↓
## Further reactions
- Links 2-Oxoglutarate + L-Phenylalanine and L-Glutamate + Phenylpyruvate. L-Phenylalanine + 2-Oxoglutarate <=> Phenylpyruvate + L-Glutamate (R00694, EC 2.6.1.1). Catalysed by aspartate aminotransferase: QF118_07800; aspartate aminotransferase: QF118_04725.
- Links 2-Oxoglutarate + L-Tyrosine and L-Glutamate + 3-(4-Hydroxyphenyl)pyruvate. L-Tyrosine + 2-Oxoglutarate <=> 3-(4-Hydroxyphenyl)pyruvate + L-Glutamate (R00734, EC 2.6.1.1). Catalysed by aspartate aminotransferase: QF118_07800; aspartate aminotransferase: QF118_04725.
- 2-Oxoglutarate => Succinyl-CoA. 2-Oxoglutarate + CoA + NAD+ <=> Succinyl-CoA + CO2 + NADH + H+ (R08549, EC 1.2.1.105). Catalysed by 2-oxoglutarate dehydrogenase E1 component: QF118_18730; dihydrolipoyl dehydrogenase: lpdA (QF118_01125), lpdA (QF118_14925), lpdA (QF118_18750); 2-oxoglutarate dehydrogenase E2 component (dihydrolipoamide succinyltransferase): odhB (QF118_18735).
- 2-Oxoadipate => Glutaryl-CoA. 2-Oxoadipate + CoA + NAD+ <=> Glutaryl-CoA + CO2 + NADH + H+ (R01933, EC 1.2.1.-). Catalysed by dihydrolipoyl dehydrogenase: lpdA; 2-oxoglutarate dehydrogenase E2 component (dihydrolipoamide succinyltransferase): odhB.
- Pyruvate => Acetyl-CoA. Pyruvate + CoA + NAD+ <=> Acetyl-CoA + CO2 + NADH + H+ (R00209, EC 1.2.1.104). Catalysed by pyruvate dehydrogenase E1 component subunit alpha: pdhA (QF118_11285); pyruvate dehydrogenase E1 component subunit beta: QF118_11275, pdhA (QF118_19420); pyruvate dehydrogenase E1 component: aceE (QF118_01135); dihydrolipoyl dehydrogenase: lpdA; pyruvate dehydrogenase E2 component (dihydrolipoyllysine-residue acetyltransferase): aceF (QF118_01130), QF118_11265, QF118_19425.
- 3-Methyl-2-oxobutanoic acid => 2-Methylpropanoyl-CoA. 3-Methyl-2-oxobutanoic acid + CoA + NAD+ <=> 2-Methylpropanoyl-CoA + CO2 + NADH + H+ (R01210, EC 1.2.1.25). Catalysed by dihydrolipoyl dehydrogenase: lpdA.
- 2-Oxobutanoate <=> (S)-2-Aminobutanoate. (S)-2-Aminobutanoate + 2-Oxoglutarate <=> 2-Oxobutanoate + L-Glutamate (R10991, EC 2.6.1.42). Catalysed by branched-chain amino acid aminotransferase: QF118_00090, QF118_00590, QF118_03320.
- (S)-3-Methyl-2-oxopentanoic acid => (S)-2-Methylbutanoyl-CoA. (S)-3-Methyl-2-oxopentanoic acid + CoA + NAD+ <=> (S)-2-Methylbutanoyl-CoA + CO2 + NADH + H+ (R03171, EC 1.2.1.25). Catalysed by dihydrolipoyl dehydrogenase: lpdA.
- Oxaloacetate <=> L-Aspartate. L-Aspartate + 2-Oxoglutarate <=> Oxaloacetate + L-Glutamate (R00355, EC 2.6.1.1). Catalysed by aspartate aminotransferase: QF118_07800; aspartate aminotransferase: QF118_04725.
- alpha-Isopropylmalate => (2R,3S)-3-Isopropylmalate. (2R,3S)-3-Isopropylmalate <=> alpha-Isopropylmalate (R10170, EC 4.2.1.33). Catalysed by 3-isopropylmalate/(R)-2-methylmalate dehydratase large subunit: leuC; 3-isopropylmalate/(R)-2-methylmalate dehydratase small subunit: leuD.
- (2R,3S)-3-Isopropylmalate => 4-Methyl-2-oxopentanoate. (2R,3S)-3-Isopropylmalate + NAD+ <=> 4-Methyl-2-oxopentanoate + CO2 + NADH + H+ (R10052, EC 1.1.1.85). Catalysed by 3-isopropylmalate dehydrogenase: leuB.
- 4-Methyl-2-oxopentanoate <=> L-Leucine. L-Leucine + 2-Oxoglutarate <=> 4-Methyl-2-oxopentanoate + L-Glutamate (R01090, EC 2.6.1.42). Catalysed by branched-chain amino acid aminotransferase: QF118_00090, QF118_00590, QF118_03320.
- 4-Methyl-2-oxopentanoate => 3-Methylbutanoyl-CoA. 4-Methyl-2-oxopentanoate + CoA + NAD+ <=> 3-Methylbutanoyl-CoA + CO2 + NADH + H+ (R01651, EC 1.2.1.25). Catalysed by dihydrolipoyl dehydrogenase: lpdA.
- L-Alanine <=> Pyruvate. L-Alanine + Glyoxylate <=> Pyruvate + Glycine (R00369, EC 2.6.1.44). Catalysed by alanine-glyoxylate transaminase / serine-glyoxylate transaminase / serine-pyruvate transaminase: QF118_17625.
- 2-(2'-Methylthio)ethylmalic acid <=> 3-(2'-Methylthio)ethylmalic acid (R08620, EC 4.2.1.170). Catalysed by 3-isopropylmalate/(R)-2-methylmalate dehydratase large subunit: leuC.
- Links 2-Oxo-5-methylthiopentanoic acid and Homomethionine. 2-Oxo-5-methylthiopentanoic acid + L-Amino acid <=> Homomethionine + 2-Oxo acid (R08622, EC 2.6.1.-). Catalysed by branched-chain amino acid aminotransferase: QF118_00090, QF118_00590, QF118_03320.
- 2-(3'-Methylthio)propylmalic acid <=> 3-(3'-Methylthio)propylmalic acid (R08624, EC 4.2.1.170). Catalysed by 3-isopropylmalate/(R)-2-methylmalate dehydratase large subunit: leuC.
- Links 2-Oxo-6-methylthiohexanoic acid and Dihomomethionine. 2-Oxo-6-methylthiohexanoic acid + L-Amino acid <=> Dihomomethionine + 2-Oxo acid (R08626, EC 2.6.1.-). Catalysed by branched-chain amino acid aminotransferase: QF118_00090, QF118_00590, QF118_03320.
- 2-(4'-Methylthio)butylmalic acid <=> 3-(4'-Methylthio)butylmalic acid (R08628, EC 4.2.1.170). Catalysed by 3-isopropylmalate/(R)-2-methylmalate dehydratase large subunit: leuC.
- 2-(5'-Methylthio)pentylmalic acid <=> 3-(5'-Methylthio)pentylmalic acid (R08634, EC 4.2.1.170). Catalysed by 3-isopropylmalate/(R)-2-methylmalate dehydratase large subunit: leuC.
- 2-(6'-Methylthio)hexylmalic acid <=> 3-(6'-Methylthio)hexylmalic acid (R08641, EC 4.2.1.170). Catalysed by 3-isopropylmalate/(R)-2-methylmalate dehydratase large subunit: leuC.
- 2-(7'-Methylthio)heptylmalic acid <=> 3-(7'-Methylthio)heptylmalic acid (R08645, EC 4.2.1.170). Catalysed by 3-isopropylmalate/(R)-2-methylmalate dehydratase large subunit: leuC.

This pathway is 2-Oxocarboxylic acid metabolism - Tropicibacter oceani.
KEGG pathway try01210
Class: Pathway map

2-Oxocarboxylic acids, also called 2-oxo acids and alpha-keto acids, are the most elementary set of metabolites that includes pyruvate (2-oxopropanoate), 2-oxobutanoate, oxaloacetate (2-oxosuccinate) and 2-oxoglutarate. This diagram illustrates the architecture of chain extension and modification reaction modules for 2-oxocarboxylic acids. The chain extension module RM001 is a tricarboxylic pathway where acetyl-CoA derived carbon is used to extend the chain length by one. The chain modification modules RM002 (including RM032) and RM033, together with a reductive amination step (RC00006 or RC00036), generate basic and branched-chain amino acids, respectively. The modification module RM030 is used in the biosynthesis of glucosinolates, a class of plant secondary metabolites, for conversion to oxime followed by addition of thio-glucose moiety. Furthermore, the chain extension from 2-oxoadipate to 2-oxosuberate is followed by coenzyme B biosynthesis in methonogenic archaea.

## Modules complete in this genome
- Valine/isoleucine biosynthesis, pyruvate => valine / 2-oxobutanoate => isoleucine (M00019)
- Ornithine biosynthesis, glutamate => ornithine (M00028)
- Ectoine biosynthesis, aspartate => ectoine (M00033)
- Citrate cycle, first carbon oxidation, oxaloacetate => 2-oxoglutarate (M00010)
- Citrate cycle, second carbon oxidation, 2-oxoglutarate => oxaloacetate (M00011)
- Leucine biosynthesis, 2-oxoisovalerate => 2-oxoisocaproate (M00432)
- Pyruvate oxidation, pyruvate => acetyl-CoA (M00307)
One subsystem of Photobacterium profundum SS9 (ModelSEED/ProjectNotebooks), a genome-scale metabolic model of Photobacterium profundum SS9: 10 reactions and 7 genes.
The model file names no subsystems; reactions are grouped by the subsystem or pathway that their identifiers have in BiGG, VMH, KEGG or MetaCyc.

1. L-Valine:pyruvate aminotransferase, EC 2.6.1.66
   L-Valine + Pyruvate ⇌ 3-Methyl-2-oxobutanoate + L-Alanine  (cytosol)
   Genes: peg_2283

2. 3-Carboxy-3-hydroxy-4-methylpentanoate 3-methyl-2-oxobutanoate-lyase, EC 2.3.3.13, 4.1.3.12
   H2O + 3-Methyl-2-oxobutanoate + Acetyl-CoA → H+ + CoA + 2-Isopropylmalate  (cytosol)
   Genes: peg_2645

3. 2-Isopropylmalate hydro-lyase, EC 4.2.1.33
   2-Isopropylmalate ⇌ H2O + 2-Isopropylmaleate  (cytosol)
   Genes: peg_2643 and peg_2642

4. 3-Isopropylmalate hydro-lyase, EC 4.2.1.33
   3-Isopropylmalate ⇌ H2O + 2-Isopropylmaleate  (cytosol)
   Genes: peg_2643 and peg_2642

5. (R)-2,3-Dihydroxy-3-methylpentanoate:NADP+ oxidoreductase, EC 1.1.1.86
   NADP + 2,3-Dihydroxy-3-methylvalerate ⇌ (R)-3-Hydroxy-3-methyl-2-oxopentanoate + NADPH + H+  (cytosol)
   Genes: peg_2308

6. (S)-2-Aceto-2-hydroxybutanoate:NADP+ oxidoreductase (isomerizing), EC 1.1.1.86, 5.4.99.3
   2-Aceto-2-hydroxybutanoate ⇌ (R)-3-Hydroxy-3-methyl-2-oxopentanoate  (cytosol)
   Genes: peg_2308

7. (R)-2,3-Dihydroxy-3-methylpentanoate hydro-lyase, EC 4.2.1.9
   2,3-Dihydroxy-3-methylvalerate → H2O + 3MOP  (cytosol)
   Genes: peg_5772

8. 3-Isopropylmalate:NAD+ oxidoreductase, EC 1.1.1.85
   NAD + 3-Isopropylmalate ⇌ NADH + 2-isopropyl-3-oxosuccinate + H+  (cytosol)
   Genes: peg_2644

9. 2-Oxo-4-methyl-3-carboxypentanoate decarboxylation
   2-isopropyl-3-oxosuccinate + H+ → 4MOP + CO2  (cytosol)
   Genes: spontaneous

10. (R)-2,3-Dihydroxy-3-methylbutanoate:NADP+ oxidoreductase, EC 1.1.1.86
   NADP + 2,3-Dihydroxy-isovalerate ⇌ NADPH + 2-Oxo-3-hydroxyisovalerate + H+  (cytosol)
   Genes: peg_2308

Subsystem: Valine, leucine and isoleucine biosynthesis
* 5alpha-Campestan-3-one <=> Campest-4-en-3-one. Campest-4-en-3-one + NADPH + H+ <=> 5alpha-Campestan-3-one + NADP+ (R07429, EC 1.3.1.22). Catalysed by steroid 5-alpha-reductase: 110895411.
* 6-Deoxoteasterone <=> 6-Deoxocathasterone. 6-Deoxocathasterone + Oxygen <=> 6-Deoxoteasterone + H2O (R07448, EC 1.14.-.-). Catalysed by 3-epi-6-deoxocathasterone 23-monooxygenase: 110915370; 3-epi-6-deoxocathasterone 23-monooxygenase: 110886538, 110894209.
* 3-Dehydro-6-deoxoteasterone <=> 6-Deoxoteasterone. 6-Deoxoteasterone + [Reduced NADPH---hemoprotein reductase] + Oxygen <=> 3-Dehydro-6-deoxoteasterone + [Oxidized NADPH---hemoprotein reductase] + 2 H2O (R12965, EC 1.14.19.79). Catalysed by 3beta,22alpha-dihydroxysteroid 3-dehydrogenase: 110872702, 110912986.
* 1,4-beta-D-Mannan <=> D-Mannose. 1,4-beta-D-Mannan + (n-1) H2O <=> n D-Mannose (R01332, EC 3.2.1.78). Catalysed by mannan endo-1,4-beta-mannosidase: 110872230, 110876662, 110876664, 110888977, 110888982, 110889012, 110889083, 110903819, 110908934, 110914526, 110915945, 110926447, 110941996.
* GDP-mannose <=> GDP-L-gulose (R07672, EC 5.1.3.18). Catalysed by GDP-D-mannose 3', 5'-epimerase: 110900140, 110930994.
* GDP-L-gulose <=> GDP-L-galactose (R07673, EC 5.1.3.-). Catalysed by GDP-D-mannose 3', 5'-epimerase: 110900140, 110930994.
* Ascorbate <=> Dehydroascorbate. Oxygen + 2 Ascorbate <=> 2 Dehydroascorbate + 2 H2O (R00068, EC 1.10.3.3). Catalysed by L-ascorbate oxidase: 110890477, 110908650, 110912888.
* Ascorbate <=> Monodehydroascorbate. NAD+ + 2 Ascorbate <=> NADH + 2 Monodehydroascorbate + H+ (R00095, EC 1.6.5.4). Catalysed by monodehydroascorbate reductase (NADH): 110868650, 110895508, 110904060, 110911227, 110930440.
* Ascorbate <=> Dehydroascorbate. Ascorbate + Hydrogen peroxide <=> Dehydroascorbate + 2 H2O (R00644, EC 1.11.1.11). Catalysed by L-ascorbate peroxidase: 110871293, 110898546, 110911573, 110911973, 110918963, 110926092, 110939906, 110941205.
* Ascorbate <=> Dehydroascorbate. Dehydroascorbate + 2 Glutathione <=> Glutathione disulfide + Ascorbate (R01108, EC 1.8.5.1). Catalysed by glutathione dehydrogenase/transferase: 110872537, 110888227, 110893651, 110896725, 110909251, 110933878.
* Ascorbate <=> Monodehydroascorbate. 2 Ascorbate + Hydrogen peroxide <=> 2 Monodehydroascorbate + 2 H2O (R09540, EC 1.11.1.11). Catalysed by L-ascorbate peroxidase: 110871293, 110898546, 110911573, 110911973, 110918963, 110926092, 110939906, 110941205.
* Formate <=> CO2. Formate + NAD+ <=> H+ + CO2 + NADH (R00519, EC 1.17.1.9). Catalysed by formate dehydrogenase: 110936169.
* Oxalate <=> Oxalyl-CoA. ATP + Oxalate + CoA <=> AMP + Diphosphate + Oxalyl-CoA (R01558, EC 6.2.1.8). Catalysed by oxalate---CoA ligase: 110878217.
* 4-Guanidinobutanamide <=> 4-Guanidinobutanoate. 4-Guanidinobutanamide + H2O <=> 4-Guanidinobutanoate + Ammonia (R03180, EC 3.5.1.4). Catalysed by amidase: 110903720, 110910965.
* Indole <=> L-Tryptophan. L-Serine + Indole <=> L-Tryptophan + H2O (R00674, EC 4.2.1.20). Catalysed by tryptophan synthase alpha chain: 110865338; tryptophan synthase beta chain: 110929763, 110939663; tryptophan synthase beta chain: 110903857.
* Pyridoxal phosphate <=> Pyridoxamine phosphate. Pyridoxamine phosphate + H2O + Oxygen <=> Pyridoxal phosphate + Ammonia + Hydrogen peroxide (R00277, EC 1.4.3.5). Catalysed by pyridoxamine 5'-phosphate oxidase: 110918150.
53. 3-methylbutanol:NAD(P) oxidoreductase, EC 1.1.1.265
   NAD+ + 3-Methylbutanol <=> NADH + H+, proton + 3-Methylbutanal  (chloroplast)
   Genes: lcl_VAHF01000002.1_prot_TXG70705.1_2562 or lcl_VAHF01000008.1_prot_TXG56106.1_376
   Note: Evidence and GPR from Uniprot or BRENDA

54. phenylpyruvate:oxygen oxidoreductase (hydroxylating,decarboxylating), EC 1.13.11.27
   O2, oxygen + H+, proton + Phenylpyruvate => CO2, carbon dioxide + 2-Hydroxyphenylacetate  (chloroplast)
   Genes: GRMZM2G081268_T02.CDS or GRMZM2G081268_T01.CDS or GRMZM2G076006_T02.CDS or GRMZM2G081268_T03.CDS or GRMZM2G076006_T01.CDS or GRMZM2G076006_T03.CDS or GRMZM2G088396_T01.CDS or GRMZM2G181192_T03.CDS or GRMZM2G181192_T02.CDS or GRMZM2G181192_T01.CDS or GRMZM2G310172_T01.CDS or GRMZM2G374213_T01.CDS
   Note: Evidence and GPR from Uniprot or BRENDA

55. L-glutamine:phenylpyruvate aminotransferase, EC 2.6.1.64
   Glutamine + H+, proton + Phenylpyruvate <=> Phenylalanine + 2-Oxoglutaramate  (chloroplast)
   Genes: unknown gene
   Note: Evidence and GPR from Uniprot or BRENDA

56. phenylpyruvate keto-enol-isomerase, EC 5.3.2.1
   H+, proton + Phenylpyruvate <=> 2-Hydroxy-3-phenylpropenoate  (chloroplast)
   Genes: Potri.T092400 or Potri.016G127300 or Potri.016G126700 or Potri.006G104500 or Potri.006G104800 or Potri.T091800 or Potri.006G104600 or Potri.016G126600 or Potri.T091950 or Potri.T091700 or Potri.006G075100 or Potri.016G126500 or Potri.018G142000 or Potri.016G126800
   Note: Evidence and GPR from Uniprot or BRENDA

57. cinnamyl-alcohol:NADP+ oxidoreductase, EC 1.1.1.195
   NADPH + H+, proton + Cinnamaldehyde <=> NADP+ + Cinnamyl alcohol  (chloroplast)
   Genes: Potri.005G243700 or Potri.016G078300 or Potri.009G063400 or Potri.009G057700 or Potri.009G057800 or Potri.001G256400 or Potri.009G057500 or Potri.T161300 or Potri.016G023300 or Potri.009G063300 or Potri.T149300 or Potri.006G199100 or Potri.007G049200 or Potri.001G300000 or Potri.016G065300 or Potri.006G024250 or Potri.009G062800 or Potri.001G268600 or Potri.009G052000 or Potri.009G095800 or Potri.009G057600 or Potri.009G063100 or Potri.009G062901
   Note: Evidence and GPR from Uniprot or BRENDA

58. L-cysteine:sulfur-acceptor sulfurtransferase, EC 2.8.1.7
   Cysteine + [Protein]-L-cysteine <=> L-Alanine + [Protein]-S-sulfanyl-L-cysteine  (chloroplast)
   Genes: EZV62_007942 or EZV62_014975

59. [enzyme]-S-sulfanylcysteine:sulfur-acceptor sulfurtransferase, EC 2.8.1.7
   [Protein]-L-cysteine + [Enzyme]-S-sulfanylcysteine <=> [Enzyme]-cysteine + [Protein]-S-sulfanyl-L-cysteine  (chloroplast)
   Genes: EZV62_007942 or EZV62_014975

60. rxn03567, EC 1.3.1.-
   NAD+ + cis-2,3-Dihydrodiol 1,1,1-trichloro-2,2-bis(4'-chlorophenyl)ethane => NADH + H+, proton + 2,3-Dihydroxy-1,1,1-trichloro-2,2-bis(4'-chlorophenyl)ethane  (chloroplast)
   Genes: lcl_VAHF01000008.1_prot_TXG56300.1_570 or lcl_VAHF01000011.1_prot_TXG50934.1_776 or lcl_VAHF01000011.1_prot_TXG51731.1_1573
   Note: Imported from aragem model, gpr from Uniprot
One subsystem of iAbaylyiv4 (desmondlun/MOST), a genome-scale metabolic model of Acinetobacter baylyi ADP1: 6 reactions and 6 genes.
The model file names no subsystems; reactions are grouped by the subsystem or pathway that their identifiers have in BiGG, VMH, KEGG or MetaCyc.

1. methylenetetrahydrofolate dehydrogenase (nadp+)
   nadp + 5,10-methylene-thf <=> nadph + 5,10-methenyl-thf  (cytosol)
   Genes: folD [ACIAD2553] or folD [ACIAD2847] or ACIAD_RS08225 [ACIAD1783]

2. methenyltetrahydrofolate cyclohydrolase
   h2o + 5,10-methenyl-thf <=> 10-formyl-thf  (cytosol)
   Genes: folD [ACIAD2553] or folD [ACIAD2847]

3. glycine hydroxymethyltransferase
   glycine + 5,10-methylene-thf + h2o <=> l-serine + thf  (cytosol)
   Genes: glyA [ACIAD2255]

4. dihydrofolate reductase
   nadp + thf <=> 7,8-dihydrofolate + nadph  (cytosol)
   Genes: ACIAD_RS02330 [ACIAD0514]

5. thymidylate synthase
   dump + 5,10-methylene-thf <=> dtmp + 7,8-dihydrofolate  (cytosol)
   Genes: thyA [ACIAD0515]

6. 5-methyltetrahydrofolate--homocysteine s-methyltransferase
   5-methyl-thf + homocysteine => l-methionine + thf  (cytosol)
   Genes: metH [ACIAD1045]

Subsystem: N10-formyl-tetrahydrofolate biosynthesis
↑
## Exercise objective
Restate, word for word and with nothing added, the lines from the first line of the listing through the one where "- Links 2-Oxoglutarate + L-Tyrosine" stands.

## Answer
## Further reactions
- Links 2-Oxoglutarate + L-Phenylalanine and L-Glutamate + Phenylpyruvate. L-Phenylalanine + 2-Oxoglutarate <=> Phenylpyruvate + L-Glutamate (R00694, EC 2.6.1.1). Catalysed by aspartate aminotransferase: QF118_07800; aspartate aminotransferase: QF118_04725.
- Links 2-Oxoglutarate + L-Tyrosine and L-Glutamate + 3-(4-Hydroxyphenyl)pyruvate. L-Tyrosine + 2-Oxoglutarate <=> 3-(4-Hydroxyphenyl)pyruvate + L-Glutamate (R00734, EC 2.6.1.1). Catalysed by aspartate aminotransferase: QF118_07800; aspartate aminotransferase: QF118_04725.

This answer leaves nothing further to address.